Reciprocal: Deuteronomy 2:21 - but the Lord Job 41:28 - slingstones Hosea 10:14 - and all Nahum 3:12 - General Habakkuk 1:17 - and Habakkuk 2:6 - that increaseth

Gill's Notes on the Bible

And they shall scoff at the kings,.... Or, "he shall" u, Nebuchadnezzar king of the Chaldeans, and the army with him; who would make a jest of kings and their armies that should oppose them, as being not at all a match for them; as the kings of Judah, Jehoiakim and Zedekiah, they carried captive, and all others confederate with them, in whom they trusted, as the king of Egypt particularly; and which is observed to show the vanity of trusting in princes for safety; though it may also include all other kings the Chaldeans fought against, and the kingdoms they invaded and subdued:

and the princes shall be a scorn unto them; the nobles, counsellors, and ministers of state; or leaders and commanders of armies, and general officers, in whom great confidence is often put; but these the king of Babylon and his forces would mock and laugh at, as being nothing in their hands, and who would fall an easy prey to them:

they shall deride every strong hold; in Jerusalem, in the whole land of Judea, and in every other country they invade, or pass through, none being able to stand out against them:

for they shall heap dust, and take it; easily, as it were in sport, only by raising a dust heap, or a heap of dirt; by which is meant a mount raised up to give them a little rise, to throw in their darts or stones, or use their engines and battering rams to more advantage, and to scale the walls, and get possession. There are two other senses mentioned by Kimchi; as that they shall gather a great number of people as dust, and take it; or they shall gather dust to till up the trenches and ditches about the wall, that so they may come at it, and take it.

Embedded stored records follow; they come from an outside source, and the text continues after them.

10 Formyltetrahydrofolate 5 phosphoribosyl 5 amino 4 imidazolecarboxamide formyltransferase | 10-Formyltetrahydrofolate + 5-Amino-1-(5-Phospho-D-ribosyl)imidazole-4-carboxamide <-> 5,6,7,8-Tetrahydrofolate + 5-Formamido-1-(5-phospho-D-ribosyl)imidazole-4-carboxamide | cytosol | 2.1.2.3 | Aliivibrio_sp._A21_bc65__testmultiplegenomes.RAST.CDS.2424 | -
10 Formyltetrahydrofolate 5 phosphoribosylglycinamide formyltransferase | 10-Formyltetrahydrofolate + N1-(5-Phospho-D-ribosyl)glycinamide <-> H+ + 5,6,7,8-Tetrahydrofolate + N2-Formyl-N1-(5-phospho-D-ribosyl)glycinamide | cytosol | 2.1.2.2 | Aliivibrio_sp._A21_bc65__testmultiplegenomes.RAST.CDS.1 | -
5 Phosphoribosylformylglycinamide L glutamine amido ligase ADP forming | ATP + H2O + L-Glutamine + N2-Formyl-N1-(5-phospho-D-ribosyl)glycinamide -> H+ + ADP + Phosphate + L-Glutamate + 2-(Formamido)-N1-(5-phospho-D-ribosyl)acetamidine | cytosol | 6.3.5.3 | Aliivibrio_sp._A21_bc65__testmultiplegenomes.RAST.CDS.1515 and Aliivibrio_sp._A21_bc65__testmultiplegenomes.RAST.CDS.1515 | -
2 Formamido N1 5 phosphoribosylacetamidine cyclo ligase ADP forming | ATP + 2-(Formamido)-N1-(5-phospho-D-ribosyl)acetamidine -> H+ + ADP + Phosphate + 5-amino-1-(5-phospho-D-ribosyl)imidazole | cytosol | 6.3.3.1 | Aliivibrio_sp._A21_bc65__testmultiplegenomes.RAST.CDS.2 | -
5 amino 1 5 phospho D ribosylimidazole carbon dioxide ligase ADP forming | ATP + Bicarbonate + 5-amino-1-(5-phospho-D-ribosyl)imidazole -> H+ + ADP + Phosphate + 5-phosphoribosyl-5-carboxyaminoimidazole | cytosol | 6.3.4.18 | Aliivibrio_sp._A21_bc65__testmultiplegenomes.RAST.CDS.2291 or Aliivibrio_sp._A21_bc65__testmultiplegenomes.RAST.CDS.2290 | -
5 carboxyamino 1 5 phospho D ribosylimidazole carboxymutase | 5-phosphoribosyl-5-carboxyaminoimidazole <-> 5-amino-1-(5-phospho-D-ribosyl)imidazole-4-carboxylate | cytosol | 5.4.99.18 | Aliivibrio_sp._A21_bc65__testmultiplegenomes.RAST.CDS.2292 | -
1 5 Phosphoribosyl 5 amino 4 carboxyimidazole L aspartate ligase ADP forming | ATP + L-Aspartate + 5-amino-1-(5-phospho-D-ribosyl)imidazole-4-carboxylate -> H+ + ADP + Phosphate + (S)-2-[5-Amino-1-(5-phospho-D-ribosyl)imidazole-4-carboxamido]succinate | cytosol | 6.3.2.6 | Aliivibrio_sp._A21_bc65__testmultiplegenomes.RAST.CDS.563 | -
1 5 Phosphoribosyl 5 amino 4 N succinocarboxamide imidazole AMP lyase | (S)-2-[5-Amino-1-(5-phospho-D-ribosyl)imidazole-4-carboxamido]succinate <-> H+ + Fumarate + 5-Amino-1-(5-Phospho-D-ribosyl)imidazole-4-carboxamide | cytosol | 4.3.2.2 | Aliivibrio_sp._A21_bc65__testmultiplegenomes.RAST.CDS.204 | -
1 5 Phosphoribosyl 5 amino 4 imidazolecarboxamide pyrophosphate phosphoribosyltransferase | H+ + Diphosphate + 5-Amino-1-(5-Phospho-D-ribosyl)imidazole-4-carboxamide <-> 5-Phospho-alpha-D-ribose 1-diphosphate + 5a4icamide | cytosol | 2.4.2.7 | Aliivibrio_sp._A21_bc65__testmultiplegenomes.RAST.CDS.315 | -
AMP diphosphate phospho D ribosyltransferase | 5-Phospho-alpha-D-ribose 1-diphosphate + Adenine -> H+ + Diphosphate + AMP | cytosol | 2.4.2.7, 2.4.2.8 | Aliivibrio_sp._A21_bc65__testmultiplegenomes.RAST.CDS.315 | -
5 phosphoribosylamine diphosphate phospho alpha D ribosyltransferase glutamate amidating | H2O + L-Glutamine + 5-Phospho-alpha-D-ribose 1-diphosphate -> H+ + Diphosphate + L-Glutamate + 5-Phospho-beta-D-ribosylamine | cytosol | 2.4.2.14 | Aliivibrio_sp._A21_bc65__testmultiplegenomes.RAST.CDS.311 | -
5 Phospho D ribosylamine glycine ligase ADP forming | ATP + Glycine + 5-Phospho-beta-D-ribosylamine -> H+ + ADP + Phosphate + N1-(5-Phospho-D-ribosyl)glycinamide | cytosol | 6.3.4.13 | Aliivibrio_sp._A21_bc65__testmultiplegenomes.RAST.CDS.2423 | -
GMP diphosphate 5 phospho alpha D ribosyltransferase | 5-Phospho-alpha-D-ribose 1-diphosphate + Guanine -> H+ + Diphosphate + GMP | cytosol | 2.4.2.22, 2.4.2.7, 2.4.2.8 | Aliivibrio_sp._A21_bc65__testmultiplegenomes.RAST.CDS.2631 or Aliivibrio_sp._A21_bc65__testmultiplegenomes.RAST.CDS.1415 | -
ATP GMP phosphotransferase | ATP + H+ + GMP <-> ADP + GDP | cytosol | 2.7.4.8 | Aliivibrio_sp._A21_bc65__testmultiplegenomes.RAST.CDS.2142 | -
inosine 5 phosphate NADP plus oxidoreductase aminating | 2 H+ + NADPH + GMP -> Ammonium + NADP+ + IMP | cytosol | 1.6.6.8, 1.7.1.7 | Aliivibrio_sp._A21_bc65__testmultiplegenomes.RAST.CDS.3339 | -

u והוא "et ipse", Junius & Tremellius, Piscator, Drusius, Tarnovius, Grotius, Cocceius.

Barnes' Notes on the Bible

And they - literally, “he,” the word stands emphatically, he, alone against all the kings of the earth

Shall scoff at the kings - and all their might taking them away or setting them up at his pleasure and caprice, subduing them as though in sport

And princes - literally, grave and majestic

Shall be a scorn unto them - i. e. him. Compare Job 41:29. So Nebuchadnezzar bound Jehoiakim 2 Chronicles 36:6; Daniel 1:2 “in fetters to carry him to Babylon;” then, on his submission made him for three years a tributary king 2 Kings 24:1, then on his rebellion sent bands of Chaldees and other tributaries against him 2 Kings 24:2; and then, or when Nebuchadnezzar took Jehoiachin, Jeremiah’s prophecy was fulfilled, that he should “be buried with the burial of an ass, dragged and cast forth beyond the gates of Jerusalem Jeremiah 22:19, his dead body cast out in the day to the heat and in the night to the frost” Jeremiah 36:30. On the one hand, the expression “slept with his fathers” does not necessarily imply that Jehoiakim died a peaceful death, since it is used of Ahab 1 Kings 22:40 and Amaziah 2 Kings 14:20, 2 Kings 14:22 (in the other, Jeremiah’s prophecy was equally fulfilled, if the insult to his corpse took place when Nebuchadnezzar took away Jehoiachin three months after his father’s death. See Daniel. Josephus attributes both the death and disgrace to Nebuchadnezzar: Ant. x. 6. 3), then Nebuchadnezzar took away Jehoiachin; then Zedekiah. He had also many kings captive with him in Babylon. For on his decease Evil-Merodach brought Jehoiachin out of his prison after 27 years of imprisonment, “and set his throne above the throne of the kings that were with him in Babylon” 2 Kings 25:27-28. Daniel says also to Nebuchadnezzar Daniel 2:37-38; Daniel 4:22, “Thou, O king, art a king of kings: for the God of heaven hath given thee a kingdom, power and strength and glory. And wheresoever the children of men dwell, the beasts of the field and the fowls of heaven hath He given into thine hand and hath made thee ruler over all.”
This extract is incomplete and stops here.